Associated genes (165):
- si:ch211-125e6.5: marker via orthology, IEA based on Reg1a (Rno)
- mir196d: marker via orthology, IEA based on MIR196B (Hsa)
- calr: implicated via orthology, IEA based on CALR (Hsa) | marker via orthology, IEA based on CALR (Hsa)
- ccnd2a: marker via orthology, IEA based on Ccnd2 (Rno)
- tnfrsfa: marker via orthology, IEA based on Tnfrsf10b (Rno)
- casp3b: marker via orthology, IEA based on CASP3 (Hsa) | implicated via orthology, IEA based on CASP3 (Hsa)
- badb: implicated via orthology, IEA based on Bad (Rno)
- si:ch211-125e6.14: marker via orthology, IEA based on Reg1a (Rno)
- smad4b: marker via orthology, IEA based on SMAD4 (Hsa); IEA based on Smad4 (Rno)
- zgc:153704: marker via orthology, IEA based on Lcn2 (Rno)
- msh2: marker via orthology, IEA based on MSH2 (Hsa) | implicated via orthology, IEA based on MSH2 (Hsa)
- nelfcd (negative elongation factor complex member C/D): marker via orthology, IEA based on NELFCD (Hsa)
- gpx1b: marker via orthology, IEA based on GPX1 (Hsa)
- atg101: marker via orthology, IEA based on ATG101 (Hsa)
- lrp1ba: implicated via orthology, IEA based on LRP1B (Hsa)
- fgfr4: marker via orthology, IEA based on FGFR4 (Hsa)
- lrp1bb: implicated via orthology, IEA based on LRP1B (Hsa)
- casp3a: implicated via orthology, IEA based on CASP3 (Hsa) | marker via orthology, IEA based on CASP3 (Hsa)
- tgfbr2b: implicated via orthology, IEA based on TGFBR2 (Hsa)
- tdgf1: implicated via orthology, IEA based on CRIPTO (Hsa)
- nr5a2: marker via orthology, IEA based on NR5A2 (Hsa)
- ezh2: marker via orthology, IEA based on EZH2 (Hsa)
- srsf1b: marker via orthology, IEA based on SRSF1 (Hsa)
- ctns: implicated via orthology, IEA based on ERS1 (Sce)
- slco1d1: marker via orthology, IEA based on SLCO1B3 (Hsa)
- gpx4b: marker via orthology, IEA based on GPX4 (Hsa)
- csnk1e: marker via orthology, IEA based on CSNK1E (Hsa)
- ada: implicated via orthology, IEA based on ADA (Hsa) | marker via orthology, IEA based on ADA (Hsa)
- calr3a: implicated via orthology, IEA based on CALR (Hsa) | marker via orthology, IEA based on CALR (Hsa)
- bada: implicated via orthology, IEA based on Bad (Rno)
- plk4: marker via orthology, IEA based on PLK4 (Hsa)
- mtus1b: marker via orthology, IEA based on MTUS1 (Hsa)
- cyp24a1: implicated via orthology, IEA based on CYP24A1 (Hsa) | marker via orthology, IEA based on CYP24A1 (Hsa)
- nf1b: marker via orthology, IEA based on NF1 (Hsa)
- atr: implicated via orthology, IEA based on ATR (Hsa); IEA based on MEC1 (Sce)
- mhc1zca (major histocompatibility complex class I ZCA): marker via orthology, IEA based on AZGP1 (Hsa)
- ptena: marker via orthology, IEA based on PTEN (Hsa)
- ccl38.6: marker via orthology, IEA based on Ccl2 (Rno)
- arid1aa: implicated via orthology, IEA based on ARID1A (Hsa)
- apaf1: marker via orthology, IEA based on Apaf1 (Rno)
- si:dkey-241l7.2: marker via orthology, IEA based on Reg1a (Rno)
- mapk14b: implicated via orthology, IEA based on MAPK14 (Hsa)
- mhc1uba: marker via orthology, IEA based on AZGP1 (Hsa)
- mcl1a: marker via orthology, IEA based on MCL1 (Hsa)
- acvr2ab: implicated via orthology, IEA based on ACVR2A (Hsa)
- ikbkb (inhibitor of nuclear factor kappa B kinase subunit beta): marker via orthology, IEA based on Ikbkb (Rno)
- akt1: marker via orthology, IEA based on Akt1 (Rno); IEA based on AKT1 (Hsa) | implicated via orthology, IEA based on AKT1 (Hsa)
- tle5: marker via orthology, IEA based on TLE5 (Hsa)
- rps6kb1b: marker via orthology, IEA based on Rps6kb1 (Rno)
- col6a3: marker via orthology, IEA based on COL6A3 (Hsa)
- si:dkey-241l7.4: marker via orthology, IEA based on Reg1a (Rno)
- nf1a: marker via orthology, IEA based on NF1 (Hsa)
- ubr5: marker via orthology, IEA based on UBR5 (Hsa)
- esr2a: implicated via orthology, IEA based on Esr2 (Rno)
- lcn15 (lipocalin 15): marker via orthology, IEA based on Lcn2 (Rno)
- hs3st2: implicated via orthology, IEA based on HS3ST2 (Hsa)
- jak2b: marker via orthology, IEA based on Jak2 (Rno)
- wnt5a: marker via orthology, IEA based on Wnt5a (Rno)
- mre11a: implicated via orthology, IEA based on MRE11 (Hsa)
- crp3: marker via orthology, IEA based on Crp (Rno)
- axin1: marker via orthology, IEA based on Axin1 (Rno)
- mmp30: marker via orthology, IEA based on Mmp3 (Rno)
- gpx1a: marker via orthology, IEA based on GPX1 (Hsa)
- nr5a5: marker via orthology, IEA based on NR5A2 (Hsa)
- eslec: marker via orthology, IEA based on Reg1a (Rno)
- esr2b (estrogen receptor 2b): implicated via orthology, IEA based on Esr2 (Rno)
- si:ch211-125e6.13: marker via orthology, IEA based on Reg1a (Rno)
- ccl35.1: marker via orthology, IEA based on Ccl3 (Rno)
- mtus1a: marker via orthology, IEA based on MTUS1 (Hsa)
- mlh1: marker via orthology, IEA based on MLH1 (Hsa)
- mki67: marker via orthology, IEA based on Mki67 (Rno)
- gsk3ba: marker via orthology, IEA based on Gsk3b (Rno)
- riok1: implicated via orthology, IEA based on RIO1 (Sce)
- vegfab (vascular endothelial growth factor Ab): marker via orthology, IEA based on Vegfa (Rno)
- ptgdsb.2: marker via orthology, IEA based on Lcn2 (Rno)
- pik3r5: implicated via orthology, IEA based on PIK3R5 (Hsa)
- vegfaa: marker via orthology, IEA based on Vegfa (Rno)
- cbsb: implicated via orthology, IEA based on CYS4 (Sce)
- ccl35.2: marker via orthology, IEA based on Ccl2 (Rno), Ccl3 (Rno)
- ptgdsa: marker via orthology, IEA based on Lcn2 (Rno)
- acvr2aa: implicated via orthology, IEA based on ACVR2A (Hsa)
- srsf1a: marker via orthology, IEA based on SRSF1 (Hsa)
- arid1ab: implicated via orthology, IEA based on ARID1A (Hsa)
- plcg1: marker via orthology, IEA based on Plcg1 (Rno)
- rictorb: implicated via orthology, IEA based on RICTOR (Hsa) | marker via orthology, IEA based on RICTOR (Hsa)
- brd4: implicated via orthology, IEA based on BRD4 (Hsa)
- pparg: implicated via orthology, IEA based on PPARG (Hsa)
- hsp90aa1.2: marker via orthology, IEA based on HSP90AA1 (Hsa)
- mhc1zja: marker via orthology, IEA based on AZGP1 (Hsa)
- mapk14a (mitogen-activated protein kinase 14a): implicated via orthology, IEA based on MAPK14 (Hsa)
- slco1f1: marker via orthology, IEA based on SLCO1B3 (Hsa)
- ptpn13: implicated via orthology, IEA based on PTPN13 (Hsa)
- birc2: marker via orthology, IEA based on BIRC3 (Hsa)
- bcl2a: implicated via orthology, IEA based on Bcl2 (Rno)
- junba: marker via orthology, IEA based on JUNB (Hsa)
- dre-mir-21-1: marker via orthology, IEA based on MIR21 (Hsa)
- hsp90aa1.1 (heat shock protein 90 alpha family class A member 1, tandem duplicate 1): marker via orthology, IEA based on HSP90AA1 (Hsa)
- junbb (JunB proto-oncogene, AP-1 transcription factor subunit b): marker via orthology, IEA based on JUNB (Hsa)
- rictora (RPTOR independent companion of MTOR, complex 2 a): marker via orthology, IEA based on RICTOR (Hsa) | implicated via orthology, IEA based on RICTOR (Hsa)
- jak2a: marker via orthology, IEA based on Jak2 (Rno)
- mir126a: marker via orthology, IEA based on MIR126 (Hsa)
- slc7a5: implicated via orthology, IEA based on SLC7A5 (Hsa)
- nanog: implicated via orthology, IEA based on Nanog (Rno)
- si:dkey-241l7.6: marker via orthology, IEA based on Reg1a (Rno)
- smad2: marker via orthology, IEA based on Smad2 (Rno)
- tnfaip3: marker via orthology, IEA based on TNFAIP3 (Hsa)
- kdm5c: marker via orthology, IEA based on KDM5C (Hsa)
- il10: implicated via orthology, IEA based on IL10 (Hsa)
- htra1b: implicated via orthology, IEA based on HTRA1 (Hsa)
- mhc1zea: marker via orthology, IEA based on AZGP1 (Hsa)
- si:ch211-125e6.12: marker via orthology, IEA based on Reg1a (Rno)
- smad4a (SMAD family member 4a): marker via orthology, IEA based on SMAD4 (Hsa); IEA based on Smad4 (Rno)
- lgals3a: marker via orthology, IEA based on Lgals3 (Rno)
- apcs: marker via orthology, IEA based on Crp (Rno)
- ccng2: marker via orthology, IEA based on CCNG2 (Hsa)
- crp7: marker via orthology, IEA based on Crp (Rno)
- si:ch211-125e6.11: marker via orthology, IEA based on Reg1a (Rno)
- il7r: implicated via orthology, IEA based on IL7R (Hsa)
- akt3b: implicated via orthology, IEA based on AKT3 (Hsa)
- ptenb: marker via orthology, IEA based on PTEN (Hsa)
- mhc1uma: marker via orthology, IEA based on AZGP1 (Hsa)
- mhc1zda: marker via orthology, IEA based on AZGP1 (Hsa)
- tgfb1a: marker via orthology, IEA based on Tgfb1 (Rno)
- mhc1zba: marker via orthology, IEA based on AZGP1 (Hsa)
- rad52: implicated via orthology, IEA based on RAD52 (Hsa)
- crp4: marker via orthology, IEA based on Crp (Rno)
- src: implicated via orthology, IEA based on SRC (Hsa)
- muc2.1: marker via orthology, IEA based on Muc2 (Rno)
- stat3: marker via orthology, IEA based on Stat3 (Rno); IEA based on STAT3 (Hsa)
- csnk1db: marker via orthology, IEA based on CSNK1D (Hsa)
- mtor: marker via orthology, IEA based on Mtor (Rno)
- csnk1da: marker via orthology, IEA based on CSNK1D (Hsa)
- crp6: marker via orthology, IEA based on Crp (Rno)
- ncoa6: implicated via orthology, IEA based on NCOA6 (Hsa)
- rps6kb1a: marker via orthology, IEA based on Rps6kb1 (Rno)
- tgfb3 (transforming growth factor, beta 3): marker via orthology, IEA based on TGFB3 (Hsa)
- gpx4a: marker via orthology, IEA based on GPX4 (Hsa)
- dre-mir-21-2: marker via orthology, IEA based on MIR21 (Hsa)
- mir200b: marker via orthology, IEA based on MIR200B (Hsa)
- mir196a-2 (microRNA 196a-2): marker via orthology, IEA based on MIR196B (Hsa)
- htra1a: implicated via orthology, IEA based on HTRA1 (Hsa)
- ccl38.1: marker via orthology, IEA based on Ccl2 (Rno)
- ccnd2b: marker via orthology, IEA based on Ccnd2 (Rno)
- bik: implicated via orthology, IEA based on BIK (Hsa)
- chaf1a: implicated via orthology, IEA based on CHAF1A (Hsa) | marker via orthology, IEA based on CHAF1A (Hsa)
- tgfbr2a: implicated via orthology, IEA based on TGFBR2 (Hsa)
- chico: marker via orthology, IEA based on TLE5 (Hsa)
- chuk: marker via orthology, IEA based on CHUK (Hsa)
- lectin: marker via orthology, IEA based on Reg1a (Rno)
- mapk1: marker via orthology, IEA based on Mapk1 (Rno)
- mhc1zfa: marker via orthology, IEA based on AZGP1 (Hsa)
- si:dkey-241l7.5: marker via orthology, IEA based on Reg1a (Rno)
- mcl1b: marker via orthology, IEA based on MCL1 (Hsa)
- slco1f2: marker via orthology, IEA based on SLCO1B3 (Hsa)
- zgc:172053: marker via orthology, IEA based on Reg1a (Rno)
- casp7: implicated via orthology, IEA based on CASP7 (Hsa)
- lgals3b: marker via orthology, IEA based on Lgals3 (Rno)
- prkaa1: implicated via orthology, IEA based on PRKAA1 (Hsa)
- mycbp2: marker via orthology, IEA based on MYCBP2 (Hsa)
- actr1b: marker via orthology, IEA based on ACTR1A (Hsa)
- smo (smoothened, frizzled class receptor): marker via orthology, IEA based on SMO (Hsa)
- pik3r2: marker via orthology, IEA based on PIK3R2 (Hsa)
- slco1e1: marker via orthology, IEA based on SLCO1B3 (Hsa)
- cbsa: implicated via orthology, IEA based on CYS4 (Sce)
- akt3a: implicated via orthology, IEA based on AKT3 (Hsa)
________________________
--- PROBLEM TO SOLVE ---
Transcribe the records above from the line holding "- calr3a: implicated" down to the line holding "- atr: implicated", inclusive, without adding anything.

--- TASK RESULT ---
- calr3a: implicated via orthology, IEA based on CALR (Hsa) | marker via orthology, IEA based on CALR (Hsa)
- bada: implicated via orthology, IEA based on Bad (Rno)
- plk4: marker via orthology, IEA based on PLK4 (Hsa)
- mtus1b: marker via orthology, IEA based on MTUS1 (Hsa)
- cyp24a1: implicated via orthology, IEA based on CYP24A1 (Hsa) | marker via orthology, IEA based on CYP24A1 (Hsa)
- nf1b: marker via orthology, IEA based on NF1 (Hsa)
- atr: implicated via orthology, IEA based on ATR (Hsa); IEA based on MEC1 (Sce)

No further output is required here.